**Your task**:
Please repeat the lines below, exactly and only, from the one that holds "One subsystem of" through the one that holds "Gut microbiome atlas model msp_0144: Exchange".

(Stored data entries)
________________________

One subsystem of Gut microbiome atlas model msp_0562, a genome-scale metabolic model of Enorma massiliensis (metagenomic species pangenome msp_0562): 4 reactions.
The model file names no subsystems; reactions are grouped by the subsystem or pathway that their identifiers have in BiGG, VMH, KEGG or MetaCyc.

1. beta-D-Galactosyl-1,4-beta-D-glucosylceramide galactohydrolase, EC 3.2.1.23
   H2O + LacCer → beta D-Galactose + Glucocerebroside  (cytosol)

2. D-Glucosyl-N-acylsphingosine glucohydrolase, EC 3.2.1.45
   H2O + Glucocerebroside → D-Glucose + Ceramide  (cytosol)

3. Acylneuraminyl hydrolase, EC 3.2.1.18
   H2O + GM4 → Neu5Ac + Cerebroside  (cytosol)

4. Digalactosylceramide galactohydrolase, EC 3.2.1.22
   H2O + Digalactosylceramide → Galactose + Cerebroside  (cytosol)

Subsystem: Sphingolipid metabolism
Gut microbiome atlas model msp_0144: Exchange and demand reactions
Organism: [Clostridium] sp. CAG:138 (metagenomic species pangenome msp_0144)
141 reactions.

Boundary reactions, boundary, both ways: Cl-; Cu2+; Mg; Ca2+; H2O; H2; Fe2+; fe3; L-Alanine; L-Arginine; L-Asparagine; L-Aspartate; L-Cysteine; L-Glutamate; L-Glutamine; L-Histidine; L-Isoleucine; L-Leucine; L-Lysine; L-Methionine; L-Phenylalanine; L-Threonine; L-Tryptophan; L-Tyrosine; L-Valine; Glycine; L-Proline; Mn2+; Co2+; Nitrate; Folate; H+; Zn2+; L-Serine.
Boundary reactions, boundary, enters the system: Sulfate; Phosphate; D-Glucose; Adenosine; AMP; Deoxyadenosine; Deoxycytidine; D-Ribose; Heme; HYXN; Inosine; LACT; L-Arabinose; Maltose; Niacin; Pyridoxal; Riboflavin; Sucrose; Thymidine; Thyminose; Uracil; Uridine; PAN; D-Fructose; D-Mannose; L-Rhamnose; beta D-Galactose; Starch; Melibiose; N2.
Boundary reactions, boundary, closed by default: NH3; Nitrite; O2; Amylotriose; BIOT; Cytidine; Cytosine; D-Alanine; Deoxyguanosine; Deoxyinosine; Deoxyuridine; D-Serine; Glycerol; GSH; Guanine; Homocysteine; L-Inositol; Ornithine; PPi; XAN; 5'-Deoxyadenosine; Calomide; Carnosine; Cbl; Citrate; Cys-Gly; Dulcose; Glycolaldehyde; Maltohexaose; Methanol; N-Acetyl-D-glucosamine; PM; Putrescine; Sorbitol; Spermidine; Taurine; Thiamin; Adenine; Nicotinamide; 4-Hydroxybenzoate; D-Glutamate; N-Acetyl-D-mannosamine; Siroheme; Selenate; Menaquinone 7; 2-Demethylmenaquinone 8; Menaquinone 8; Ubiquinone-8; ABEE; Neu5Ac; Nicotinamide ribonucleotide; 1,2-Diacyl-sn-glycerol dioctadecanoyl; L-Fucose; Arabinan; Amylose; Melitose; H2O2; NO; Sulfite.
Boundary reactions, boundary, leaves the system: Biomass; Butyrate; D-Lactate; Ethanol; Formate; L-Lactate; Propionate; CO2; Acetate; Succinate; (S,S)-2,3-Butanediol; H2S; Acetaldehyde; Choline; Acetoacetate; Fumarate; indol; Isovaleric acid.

________________________

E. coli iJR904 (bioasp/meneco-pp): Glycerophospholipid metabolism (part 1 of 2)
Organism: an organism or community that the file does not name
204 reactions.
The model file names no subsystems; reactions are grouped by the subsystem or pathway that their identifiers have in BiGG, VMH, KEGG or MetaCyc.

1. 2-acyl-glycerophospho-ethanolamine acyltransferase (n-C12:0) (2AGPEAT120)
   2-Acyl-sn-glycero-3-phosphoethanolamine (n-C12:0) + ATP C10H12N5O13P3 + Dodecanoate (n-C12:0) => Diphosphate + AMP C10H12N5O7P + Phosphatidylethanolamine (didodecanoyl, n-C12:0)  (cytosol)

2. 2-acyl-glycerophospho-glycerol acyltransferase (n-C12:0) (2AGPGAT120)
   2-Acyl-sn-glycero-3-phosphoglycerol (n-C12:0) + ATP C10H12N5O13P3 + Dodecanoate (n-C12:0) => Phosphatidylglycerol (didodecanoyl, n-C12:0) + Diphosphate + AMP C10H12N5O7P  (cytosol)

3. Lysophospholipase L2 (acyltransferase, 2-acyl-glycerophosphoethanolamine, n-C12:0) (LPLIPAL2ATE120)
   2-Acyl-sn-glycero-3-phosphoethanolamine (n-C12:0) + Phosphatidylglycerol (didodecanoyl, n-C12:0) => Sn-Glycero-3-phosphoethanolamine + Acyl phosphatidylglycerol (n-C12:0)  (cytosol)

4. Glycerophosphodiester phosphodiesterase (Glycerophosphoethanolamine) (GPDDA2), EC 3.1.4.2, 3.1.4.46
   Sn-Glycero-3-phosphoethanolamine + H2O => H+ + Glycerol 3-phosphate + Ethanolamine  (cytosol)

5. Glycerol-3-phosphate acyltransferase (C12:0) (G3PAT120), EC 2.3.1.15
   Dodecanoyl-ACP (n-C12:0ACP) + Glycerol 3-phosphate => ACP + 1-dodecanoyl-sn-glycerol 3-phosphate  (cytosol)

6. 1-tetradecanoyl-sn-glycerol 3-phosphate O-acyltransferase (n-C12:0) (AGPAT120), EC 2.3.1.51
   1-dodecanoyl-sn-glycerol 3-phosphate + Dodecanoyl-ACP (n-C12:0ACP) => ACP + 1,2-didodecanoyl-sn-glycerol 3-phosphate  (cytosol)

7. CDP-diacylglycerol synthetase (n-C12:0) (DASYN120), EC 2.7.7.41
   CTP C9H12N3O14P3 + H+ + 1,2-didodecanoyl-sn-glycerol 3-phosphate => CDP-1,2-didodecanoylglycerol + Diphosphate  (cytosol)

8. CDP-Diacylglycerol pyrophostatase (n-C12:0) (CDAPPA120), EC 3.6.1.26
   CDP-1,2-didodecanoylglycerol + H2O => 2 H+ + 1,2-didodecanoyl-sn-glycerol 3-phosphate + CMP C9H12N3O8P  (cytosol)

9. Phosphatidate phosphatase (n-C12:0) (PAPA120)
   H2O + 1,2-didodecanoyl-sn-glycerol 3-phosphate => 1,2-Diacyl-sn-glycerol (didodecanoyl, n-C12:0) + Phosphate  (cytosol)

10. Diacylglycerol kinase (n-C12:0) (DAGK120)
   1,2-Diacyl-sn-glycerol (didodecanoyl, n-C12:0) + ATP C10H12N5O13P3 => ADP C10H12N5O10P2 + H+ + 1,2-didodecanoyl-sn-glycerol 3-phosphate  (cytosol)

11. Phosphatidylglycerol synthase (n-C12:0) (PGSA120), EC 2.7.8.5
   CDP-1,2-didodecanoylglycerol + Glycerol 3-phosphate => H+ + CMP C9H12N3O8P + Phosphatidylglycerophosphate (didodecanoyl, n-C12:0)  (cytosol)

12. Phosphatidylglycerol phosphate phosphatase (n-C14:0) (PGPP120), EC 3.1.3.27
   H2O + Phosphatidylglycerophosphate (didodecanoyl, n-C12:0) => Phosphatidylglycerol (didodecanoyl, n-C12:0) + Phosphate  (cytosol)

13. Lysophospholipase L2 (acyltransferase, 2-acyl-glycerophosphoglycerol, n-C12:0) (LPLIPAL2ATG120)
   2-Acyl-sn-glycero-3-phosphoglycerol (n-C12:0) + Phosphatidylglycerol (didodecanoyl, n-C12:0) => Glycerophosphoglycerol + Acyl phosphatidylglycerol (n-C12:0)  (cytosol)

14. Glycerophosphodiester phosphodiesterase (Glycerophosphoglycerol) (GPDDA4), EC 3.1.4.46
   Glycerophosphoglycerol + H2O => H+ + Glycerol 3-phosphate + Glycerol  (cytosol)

________________________

**Completed task**:
One subsystem of Gut microbiome atlas model msp_0562, a genome-scale metabolic model of Enorma massiliensis (metagenomic species pangenome msp_0562): 4 reactions.
The model file names no subsystems; reactions are grouped by the subsystem or pathway that their identifiers have in BiGG, VMH, KEGG or MetaCyc.

1. beta-D-Galactosyl-1,4-beta-D-glucosylceramide galactohydrolase, EC 3.2.1.23
   H2O + LacCer → beta D-Galactose + Glucocerebroside  (cytosol)

2. D-Glucosyl-N-acylsphingosine glucohydrolase, EC 3.2.1.45
   H2O + Glucocerebroside → D-Glucose + Ceramide  (cytosol)

3. Acylneuraminyl hydrolase, EC 3.2.1.18
   H2O + GM4 → Neu5Ac + Cerebroside  (cytosol)

4. Digalactosylceramide galactohydrolase, EC 3.2.1.22
   H2O + Digalactosylceramide → Galactose + Cerebroside  (cytosol)

Subsystem: Sphingolipid metabolism
Gut microbiome atlas model msp_0144: Exchange and demand reactions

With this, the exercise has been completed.